65%: Of all investors age 25-34 are interested in markets outside the U.S.

28%: Of all investors age 55 and older are interested in markets outside the U.S.

17%: The decline among investors saying consumer staples offered the most potential, from 38% in Q4 to 21% this quarter.

49%: Say the information technology sector offers the most potential this quarter. Health care (48%) is second.

Gains have been dominated by a handful of big tech stocks — Alphabet became the latest to reach a trillion-dollar valuation on Thursday and some on Wall Street expect that trillion-dollar march to slow from here.

Loewengart said concerns about a rally led by stock multiple expansion rather than earnings strength should be taken into account, but those fears can be countered by a market now led by dominant technology companies and a technology industry that did not exist a few decades ago and continues to experience significant growth. “The dominant tech names are still growing. … For now, with accommodative conditions in place, it stands to reason these dominant companies are well-positioned to produce.”

He said the sector data “speaks to the fact that investors want to take more risks now. There’s still interest in tech, if a little less,” the E-Trade official said.

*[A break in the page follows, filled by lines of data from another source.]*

- Undecaprenyl phosphate + UDP-N-acetylmuramoyl-L-alanyl-D-glutamyl-meso-2,6-diaminopimeloyl-D-alanyl-D-alanine -> Undecaprenyl-diphospho-N-acetylmuramoyl-L-alanyl-D-glutamyl-meso-2,6-diaminopimeloyl-D-alanyl-D-alanine + UMP in the cytosol. Phospho-N-acetylmuramoyl-pentapeptide-transferase (meso-2,6-diaminopimelate) (EC 2.7.8.13), encoded by WP_019036354.1.
- UDP-N-acetyl-D-glucosamine + Undecaprenyl-diphospho-N-acetylmuramoyl-L-alanyl-D-glutamyl-meso-2,6-diaminopimeloyl-D-alanyl-D-alanine -> H+ + Undecaprenyl-diphospho-N-acetylmuramoyl-(N-acetylglucosamine)-L-ala-D-glu-meso-2,6-diaminopimeloyl-D-ala-D-ala + UDP in the cytosol. UDP-N-acetylglucosamine-N-acetylmuramyl-(pentapeptide)pyrophosphoryl-undecaprenol N-acetylglucosamine transferase (EC 2.4.1.227), encoded by WP_019036357.1.
- ATP [cytosol] + Coenzyme A [cytosol] + Decanoate (n-C10:0) [periplasm] + H+ [periplasm] -> AMP [cytosol] + Decanoyl-CoA (n-C10:0CoA) [cytosol] + H+ [cytosol] + Diphosphate [cytosol]. Fatty-acid-CoA ligase (decanoate transport via vectoral Co-A coupling), encoded by WP_019035758.1 or WP_019036134.1.
- Decanoyl-CoA (n-C10:0CoA) + H2O -> Coenzyme A + Decanoate (n-C10:0) + H+ in the cytosol. Fatty-acid-CoA thioesterase (decanoate) (EC 3.1.2.2), no gene assigned.
- ATP [cytosol] + Coenzyme A [cytosol] + Dodecanoate (n-C12:0) [periplasm] + H+ [periplasm] -> AMP [cytosol] + Dodecanoyl-CoA (n-C12:0CoA) [cytosol] + H+ [cytosol] + Diphosphate [cytosol]. Fatty-acid-CoA ligase (dodecanoate transport via vectoral Co-A coupling), encoded by WP_019035758.1 or WP_019036134.1.
- Dodecanoyl-CoA (n-C12:0CoA) + H2O -> Coenzyme A + Dodecanoate (n-C12:0) + H+ in the cytosol. Fatty-acid-CoA thioesterase (dodecanoate) (EC 3.1.2.2), no gene assigned.
- ATP [cytosol] + Coenzyme A [cytosol] + H+ [periplasm] + Tetradecanoate (n-C14:0) [periplasm] -> AMP [cytosol] + H+ [cytosol] + Diphosphate [cytosol] + Tetradecanoyl-CoA (n-C14:0CoA) [cytosol]. Fatty-acid-CoA ligase (tetradecanoate transport via vectoral Co-A coupling), encoded by WP_019035758.1 or WP_019036134.1.
- H2O + Tetradecanoyl-CoA (n-C14:0CoA) -> Coenzyme A + H+ + Tetradecanoate (n-C14:0) in the cytosol. Fatty-acid-CoA thioesterase (tetradecanoate) (EC 3.1.2.2), no gene assigned.
- ATP [cytosol] + Coenzyme A [cytosol] + H+ [periplasm] + Tetradecenoate (n-C14:1) [periplasm] -> AMP [cytosol] + H+ [cytosol] + Diphosphate [cytosol] + Tetradecenoyl-CoA (n-C14:1CoA) [cytosol]. Fatty-acid-CoA ligase (tetradecenoate transport via vectoral Co-A coupling), encoded by WP_019035758.1 or WP_019036134.1.
- H2O + Tetradecenoyl-CoA (n-C14:1CoA) -> Coenzyme A + H+ + Tetradecenoate (n-C14:1) in the cytosol. Fatty-acid-CoA thioesterase (tetradecenoate), no gene assigned.
- ATP [cytosol] + Coenzyme A [cytosol] + H+ [periplasm] + Hexadecanoate (n-C16:0) [periplasm] -> AMP [cytosol] + H+ [cytosol] + Palmitoyl-CoA (n-C16:0CoA) [cytosol] + Diphosphate [cytosol]. Fatty-acid-CoA ligase (hexadecanoate transport via vectoral Co-A coupling), encoded by WP_019035758.1 or WP_019036134.1.
- H2O + Palmitoyl-CoA (n-C16:0CoA) -> Coenzyme A + H+ + Hexadecanoate (n-C16:0) in the cytosol. Fatty-acid-CoA thioesterase (hexadecanoate) (EC 3.1.2.22), no gene assigned.
- ATP [cytosol] + Coenzyme A [cytosol] + H+ [periplasm] + Hexadecenoate (n-C16:1) [periplasm] -> AMP [cytosol] + H+ [cytosol] + Hexadecenoyl-CoA (n-C16:1CoA) [cytosol] + Diphosphate [cytosol]. Fatty-acid-CoA ligase (hexadecenoate transport via vectoral Co-A coupling), encoded by WP_019035758.1 or WP_019036134.1.
- H2O + Hexadecenoyl-CoA (n-C16:1CoA) -> Coenzyme A + H+ + Hexadecenoate (n-C16:1) in the cytosol. Fatty-acid-CoA thioesterase (hexadecenoate), no gene assigned.
- ATP [cytosol] + Coenzyme A [cytosol] + H+ [periplasm] + Octadecanoate (n-C18:0) [periplasm] -> AMP [cytosol] + H+ [cytosol] + Diphosphate [cytosol] + Stearoyl-CoA (n-C18:0CoA) [cytosol]. Fatty-acid-CoA ligase (octadecanoate transport via vectoral Co-A coupling), encoded by WP_019035758.1 or WP_019036134.1.
- H2O + Stearoyl-CoA (n-C18:0CoA) -> Coenzyme A + H+ + Octadecanoate (n-C18:0) in the cytosol. Fatty-acid-CoA thioesterase (octadecanoate) (EC 3.1.2.2), no gene assigned.
- ATP [cytosol] + Coenzyme A [cytosol] + H+ [periplasm] + Octadecenoate (n-C18:1) [periplasm] -> AMP [cytosol] + H+ [cytosol] + Octadecenoyl-CoA (n-C18:1CoA) [cytosol] + Diphosphate [cytosol]. Fatty-acid-CoA ligase (octadecenoate transport via vectoral Co-A coupling), encoded by WP_019035758.1 or WP_019036134.1.
- H2O + Octadecenoyl-CoA (n-C18:1CoA) -> Coenzyme A + H+ + Octadecenoate (n-C18:1) in the cytosol. Fatty-acid-CoA thioesterase (octadecenoate), no gene assigned.
- ATP [cytosol] + Coenzyme A [cytosol] + H+ [periplasm] + Hexanoate (n-C6:0) [periplasm] -> AMP [cytosol] + H+ [cytosol] + Hexanoyl-CoA (n-C6:0CoA) [cytosol] + Diphosphate [cytosol]. Fatty-acid-CoA ligase (hexanoate transport via vectoral Co-A coupling), encoded by WP_019035758.1 or WP_019036134.1.
- ATP [cytosol] + Coenzyme A [cytosol] + H+ [periplasm] + Octanoate (n-C8:0) [periplasm] -> AMP [cytosol] + H+ [cytosol] + Octanoyl-CoA (n-C8:0CoA) [cytosol] + Diphosphate [cytosol]. Fatty-acid-CoA ligase (octanoate transport via vectoral Co-A coupling), encoded by WP_019035758.1 or WP_019036134.1.
- H2O + Octanoyl-CoA (n-C8:0CoA) -> Coenzyme A + H+ + Octanoate (n-C8:0) in the cytosol. Fatty-acid-CoA thioesterase (octanoate), no gene assigned.
- CTP + D-Glucose 1-phosphate + H+ <-> Diphosphate + CDP-glucose in the cytosol. Alpha-D-glucose cytidylyltransferase (EC 2.7.7.33), no gene assigned.
- CDP-glucose -> H2O + CDP-4-dehydro-6-deoxy-D-glucose in the cytosol. CDP glucose 4 6 dehydratase (EC 4.2.1.45), no gene assigned.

The E-Trade survey does find investors pursuing a relative valuation strategy when it comes to international equities, which were out of favor last year. Forty percent of millionaires said the health of markets outside the U.S. appeals to them this quarter, up from 29% in Q4 2019.

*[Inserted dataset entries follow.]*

Further reactions
Adenine <=> AMP. AMP + Diphosphate <=> Adenine + 5-Phospho-alpha-D-ribose 1-diphosphate (R00190, EC 2.4.2.7). Catalysed by adenine phosphoribosyltransferase: kuro4_11310.
Adenine => Hypoxanthine. Adenine + H2O <=> Hypoxanthine + Ammonia (R01244, EC 3.5.4.2). Catalysed by adenine deaminase: ade_1 (kuro4_04110), ade_2 (kuro4_11570).
Hypoxanthine => IMP. IMP + Diphosphate <=> Hypoxanthine + 5-Phospho-alpha-D-ribose 1-diphosphate (R01132, EC 2.4.2.8). Catalysed by hypoxanthine phosphoribosyltransferase: kuro4_01780.
dGTP => Deoxyguanosine. dGTP + H2O <=> Deoxyguanosine + Triphosphate (R01856, EC 3.1.5.1). Catalysed by dGTPase: kuro4_23940.
dGMP => Deoxyguanosine. dGMP + H2O <=> Deoxyguanosine + Orthophosphate (R01968, EC 3.1.3.5). Catalysed by 5'/3'-nucleotidase: surE.
Deoxyguanosine <=> Guanine. Deoxyguanosine + Orthophosphate <=> Guanine + 2-Deoxy-D-ribose 1-phosphate (R01969, EC 2.4.2.1). Catalysed by purine-nucleoside phosphorylase: punA.
Guanine => GMP. GMP + Diphosphate <=> Guanine + 5-Phospho-alpha-D-ribose 1-diphosphate (R01229, EC 2.4.2.8). Catalysed by hypoxanthine phosphoribosyltransferase: kuro4_01780.
dGMP <=> dGDP. ATP + dGMP <=> ADP + dGDP (R02090, EC 2.7.4.8). Catalysed by guanylate kinase: gmk.
Cytosine => Uracil. Cytosine + H2O <=> Uracil + Ammonia (R00974, EC 3.5.4.1). Catalysed by cytosine/creatinine deaminase: kuro4_11130.
Uracil => UMP. UMP + Diphosphate <=> Uracil + 5-Phospho-alpha-D-ribose 1-diphosphate (R00966, EC 2.4.2.9). Catalysed by uracil phosphoribosyltransferase: kuro4_08810; pyrimidine operon attenuation protein / uracil phosphoribosyltransferase: pyrR (kuro4_15040).
UMP => Uridine. UMP + H2O <=> Uridine + Orthophosphate (R00963, EC 3.1.3.5). Catalysed by 5'/3'-nucleotidase: surE.
Uridine => UMP. ATP + Uridine <=> ADP + UMP (R00964, EC 2.7.1.48). Catalysed by uridine kinase: kuro4_26920.
Uridine => UMP. GTP + Uridine <=> GDP + UMP (R00968, EC 2.7.1.48). Catalysed by uridine kinase: kuro4_26920.
Uridine => Uracil. Uridine + H2O <=> Uracil + D-Ribose (R01080, EC 3.2.2.8). Catalysed by ribosylpyrimidine nucleosidase: kuro4_06140.
Uridine <=> Uracil. Uridine + Orthophosphate <=> Uracil + alpha-D-Ribose 1-phosphate (R01876, EC 2.4.2.2). Catalysed by pyrimidine-nucleoside phosphorylase: kuro4_04170.
CMP => Cytidine. CMP + H2O <=> Cytidine + Orthophosphate (R00511, EC 3.1.3.5). Catalysed by 5'/3'-nucleotidase: surE.
Cytidine => CMP. ATP + Cytidine <=> ADP + CMP (R00513, EC 2.7.1.48). Catalysed by uridine kinase: kuro4_26920.
CMP <=> CDP. ATP + CMP <=> ADP + CDP (R00512, EC 2.7.4.25). Catalysed by CMP/dCMP kinase: cmk (kuro4_20590).
Cytidine => CMP. GTP + Cytidine <=> GDP + CMP (R00517, EC 2.7.1.48). Catalysed by uridine kinase: kuro4_26920.
Cytidine => Uridine. Cytidine + H2O <=> Uridine + Ammonia (R01878, EC 3.5.4.5). Catalysed by cytidine deaminase: kuro4_24030.
Cytidine => Cytosine. Cytidine + H2O <=> Cytosine + D-Ribose (R02137, EC 3.2.2.8). Catalysed by ribosylpyrimidine nucleosidase: kuro4_06140.
Cytidine <=> Cytosine. Cytidine + Orthophosphate <=> Cytosine + alpha-D-Ribose 1-phosphate (R02296, EC 2.4.2.2). Catalysed by pyrimidine-nucleoside phosphorylase: kuro4_04170.
dCMP => dUMP. dCMP + H2O <=> dUMP + Ammonia (R01663, EC 3.5.4.12). Catalysed by dCMP deaminase: kuro4_08820.
dUMP => dUDP. ATP + dUMP <=> ADP + dUDP (R02098, EC 2.7.4.9). Catalysed by dTMP kinase: tmk.
dUMP => Deoxyuridine. dUMP + H2O <=> Deoxyuridine + Orthophosphate (R02102, EC 3.1.3.5). Catalysed by 5'/3'-nucleotidase: surE.
dCMP => Deoxycytidine. dCMP + H2O <=> Deoxycytidine + Orthophosphate (R01664, EC 3.1.3.5). Catalysed by 5'/3'-nucleotidase: surE.
dCMP <=> dCDP. ATP + dCMP <=> ADP + dCDP (R01665, EC 2.7.4.25). Catalysed by CMP/dCMP kinase: cmk.
Deoxycytidine => Deoxyuridine. Deoxycytidine + H2O <=> Deoxyuridine + Ammonia (R02485, EC 3.5.4.5). Catalysed by cytidine deaminase: kuro4_24030.
dTMP => Thymidine. dTMP + H2O <=> Thymidine + Orthophosphate (R01569, EC 3.1.3.5). Catalysed by 5'/3'-nucleotidase: surE.
Thymidine <=> Thymine. Thymidine + Orthophosphate <=> Thymine + 2-Deoxy-D-ribose 1-phosphate (R01570, EC 2.4.2.2). Catalysed by pyrimidine-nucleoside phosphorylase: kuro4_04170.
dTTP => dTMP. dTTP + H2O <=> dTMP + Diphosphate (R11323, EC 3.6.1.-). Catalysed by nucleoside triphosphate pyrophosphatase: kuro4_25590.
Adenosine <=> Adenine. Adenosine + Orthophosphate <=> Adenine + alpha-D-Ribose 1-phosphate (R01561, EC 2.4.2.1). Catalysed by purine-nucleoside phosphorylase: punA; purine-nucleoside/S-methyl-5'-thioadenosine phosphorylase / adenosine deaminase: kuro4_14860.
Xanthine => Xanthosine 5'-phosphate. Xanthosine 5'-phosphate + Diphosphate <=> Xanthine + 5-Phospho-alpha-D-ribose 1-diphosphate (R02142, EC 2.4.2.8). Catalysed by hypoxanthine phosphoribosyltransferase: kuro4_01780.
Xanthosine 5'-phosphate => Xanthosine. Xanthosine 5'-phosphate + H2O <=> Xanthosine + Orthophosphate (R02719, EC 3.1.3.5). Catalysed by 5'/3'-nucleotidase: surE.
Xanthosine <=> Xanthine. Xanthosine + Orthophosphate <=> Xanthine + alpha-D-Ribose 1-phosphate (R02297, EC 2.4.2.1). Catalysed by purine-nucleoside phosphorylase: punA.
ATP => dATP. ATP + Formate <=> dATP + CO2 + H2O (R11634, EC 1.1.98.6). Catalysed by ribonucleoside-triphosphate reductase (formate): kuro4_24820.
GTP => dGTP. GTP + Formate <=> dGTP + CO2 + H2O (R11633, EC 1.1.98.6). Catalysed by ribonucleoside-triphosphate reductase (formate): kuro4_24820.
UTP => UMP. UTP + H2O <=> UMP + Diphosphate (R00662, EC 3.6.1.-). Catalysed by nucleoside triphosphate pyrophosphatase: kuro4_25590.
UTP => dUTP. UTP + Formate <=> dUTP + CO2 + H2O (R11635, EC 1.1.98.6). Catalysed by ribonucleoside-triphosphate reductase (formate): kuro4_24820.
CTP => CMP. CTP + H2O <=> CMP + Diphosphate (R00515, EC 3.6.1.-). Catalysed by nucleoside triphosphate pyrophosphatase: kuro4_25590.
CTP => dCTP. CTP + Formate <=> dCTP + CO2 + H2O (R11636, EC 1.1.98.6). Catalysed by ribonucleoside-triphosphate reductase (formate): kuro4_24820.
XTP => Xanthosine 5'-phosphate. XTP + H2O <=> Xanthosine 5'-phosphate + Diphosphate (R02720, EC 3.6.1.66). Catalysed by XTP/dITP diphosphohydrolase: kuro4_25020.
dIDP <=> dITP. ATP + dIDP <=> ADP + dITP (R03530, EC 2.7.4.6). Catalysed by nucleoside-diphosphate kinase: ndk.
dITP => 2'-Deoxyinosine 5'-phosphate. dITP + H2O <=> 2'-Deoxyinosine 5'-phosphate + Diphosphate (R03531, EC 3.6.1.66). Catalysed by XTP/dITP diphosphohydrolase: kuro4_25020.
2'-Deoxyinosine 5'-phosphate => Deoxyinosine. 2'-Deoxyinosine 5'-phosphate + H2O <=> Deoxyinosine + Orthophosphate (R12958, EC 3.1.3.5). Catalysed by 5'/3'-nucleotidase: surE.
Deoxyinosine <=> Hypoxanthine. Deoxyinosine + Orthophosphate <=> Hypoxanthine + 2-Deoxy-D-ribose 1-phosphate (R02748, EC 2.4.2.1). Catalysed by purine-nucleoside phosphorylase: punA.
IDP <=> ITP. ATP + IDP <=> ADP + ITP (R00722, EC 2.7.4.6). Catalysed by nucleoside-diphosphate kinase: ndk.
dAMP <=> dADP. ATP + dAMP <=> ADP + dADP (R01547, EC 2.7.4.3). Catalysed by adenylate kinase: adk.
dAMP => Deoxyadenosine. dAMP + H2O <=> Deoxyadenosine + Orthophosphate (R02088, EC 3.1.3.5). Catalysed by 5'/3'-nucleotidase: surE.
Deoxyadenosine <=> Adenine. Deoxyadenosine + Orthophosphate <=> Adenine + 2-Deoxy-D-ribose 1-phosphate (R02557, EC 2.4.2.1). Catalysed by purine-nucleoside phosphorylase: punA.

“Overseas we’ve got accommodative policy from central banks around the globe mitigating some risks, progress on the Brexit front and the trade deal in the U.S., and let’s not forget the fundamental metrics for international are compelling when compared to the U.S.,” Loewengart said.

Over the past 12 months, the U.S. stock market has roughly doubled the rest of the world’s stock market return.

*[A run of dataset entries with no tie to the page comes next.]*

45. Hydrogen peroxide transport via diffusion
   Hydrogen peroxide [extracellular space] ⇌ Hydrogen peroxide [cytosol]
   MetaNetX MNXR98640

46. Folate Transport via Anion Antiport
   Folate [extracellular space] + H2O [cytosol] → Folate [cytosol] + H2O [extracellular space]

47. L cysteine reversible transport via proton symport
   L-Cysteine [extracellular space] + H+ [extracellular space] → L-Cysteine [cytosol] + H+ [cytosol]
   Genes: M896_070540-t26_1-p1
   MetaNetX MNXR97027

48. Amino Acid-Polyamine-Organocation (APC) TCDB:2.A.3.8.1
   L-Cysteine [cytosol] + L-Methionine [extracellular space] → L-Cysteine [extracellular space] + L-Methionine [cytosol]
   MetaNetX MNXR105554

49. Amino Acid-Polyamine-Organocation (APC) TCDB:2.A.3.8.15
   L-Cysteine [cytosol] + L-Histidine [extracellular space] → L-Cysteine [extracellular space] + L-Histidine [cytosol]
   MetaNetX MNXR105957

50. Amino Acid-Polyamine-Organocation (APC) TCDB:2.A.3.8.1
   L-Cysteine [cytosol] + L-Tryptophan [extracellular space] → L-Cysteine [extracellular space] + L-Tryptophan [cytosol]
   MetaNetX MNXR105563

Genes: M896_031320-t26_1-p1, M896_060920-t26_1-p1, M896_021800-t26_1-p1, M896_070540-t26_1-p1, M896_120940-t26_1-p1, M896_041980-t26_1-p1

Private equity giant KKR recently wrote that there are opportunities elsewhere as U.S. investors already have priced in a “robust economic recovery” while its models suggest “only a modest recovery” for corporate earnings that have been in recession for what could be the fourth straight quarter to start 2020.

Fear of missing out

The FOMO — fear of missing out — market did not come out of nowhere.

Last November, Bank of America Merrill Lynch’s regular survey of global fund managers found that global fund managers’ cash levels posted their largest decline since President Donald Trump’s 2016 election as investors rushed to take on risk.

Global growth optimism had surged by the most in 20 years to 18-month highs, a sign investors expect better manufacturing and profit numbers worldwide. By the time of the bank’s December survey, recession concerns plummeted 33 percentage points. Manager allocations were at a net 31% overweight equities in December, the highest level in a year while bond exposure was at its lowest weight in a year.

“It is all-in on the FOMO market,” said Mitch Goldberg, president of investment advisory firm ClientFirst Strategy. “The fact is, this is what you want if you are already invested. Let the demand for stocks make you money.”

“Before we had the acronym ‘FOMO’, markets like this were described as irrational exuberance and risk-on,” he said. “Most stocks are above their moving averages, which is very bullish. It’s also bullish to see bank stocks second half rally from last year continue into this year.”

Goldberg said it is natural for investors — not just hedge fund billionaires like Tepper — to wonder when to jump off.

“That’s what investors really want to know,” he said. But he added, “markets like this don’t come every day. Someone shouting that stocks are overvalued every time we go into rally mode isn’t helpful. It’s often just hyperbole.”

Goldberg said the best way for individual investors to proceed is not to think of all-or-nothing decisions, which is basically market timing, “of which investors have a lousy record.”

He said investors can always take profits in individual stocks based on predetermined price points to sell (one way is to use limit orders). And investors should always know the upper limit of how much an individual stock or sector should represent in their overall portfolio. “These are discipline steps, not guessing steps. Incorporate more of these and you’ll be less likely to be a FOMO investor.”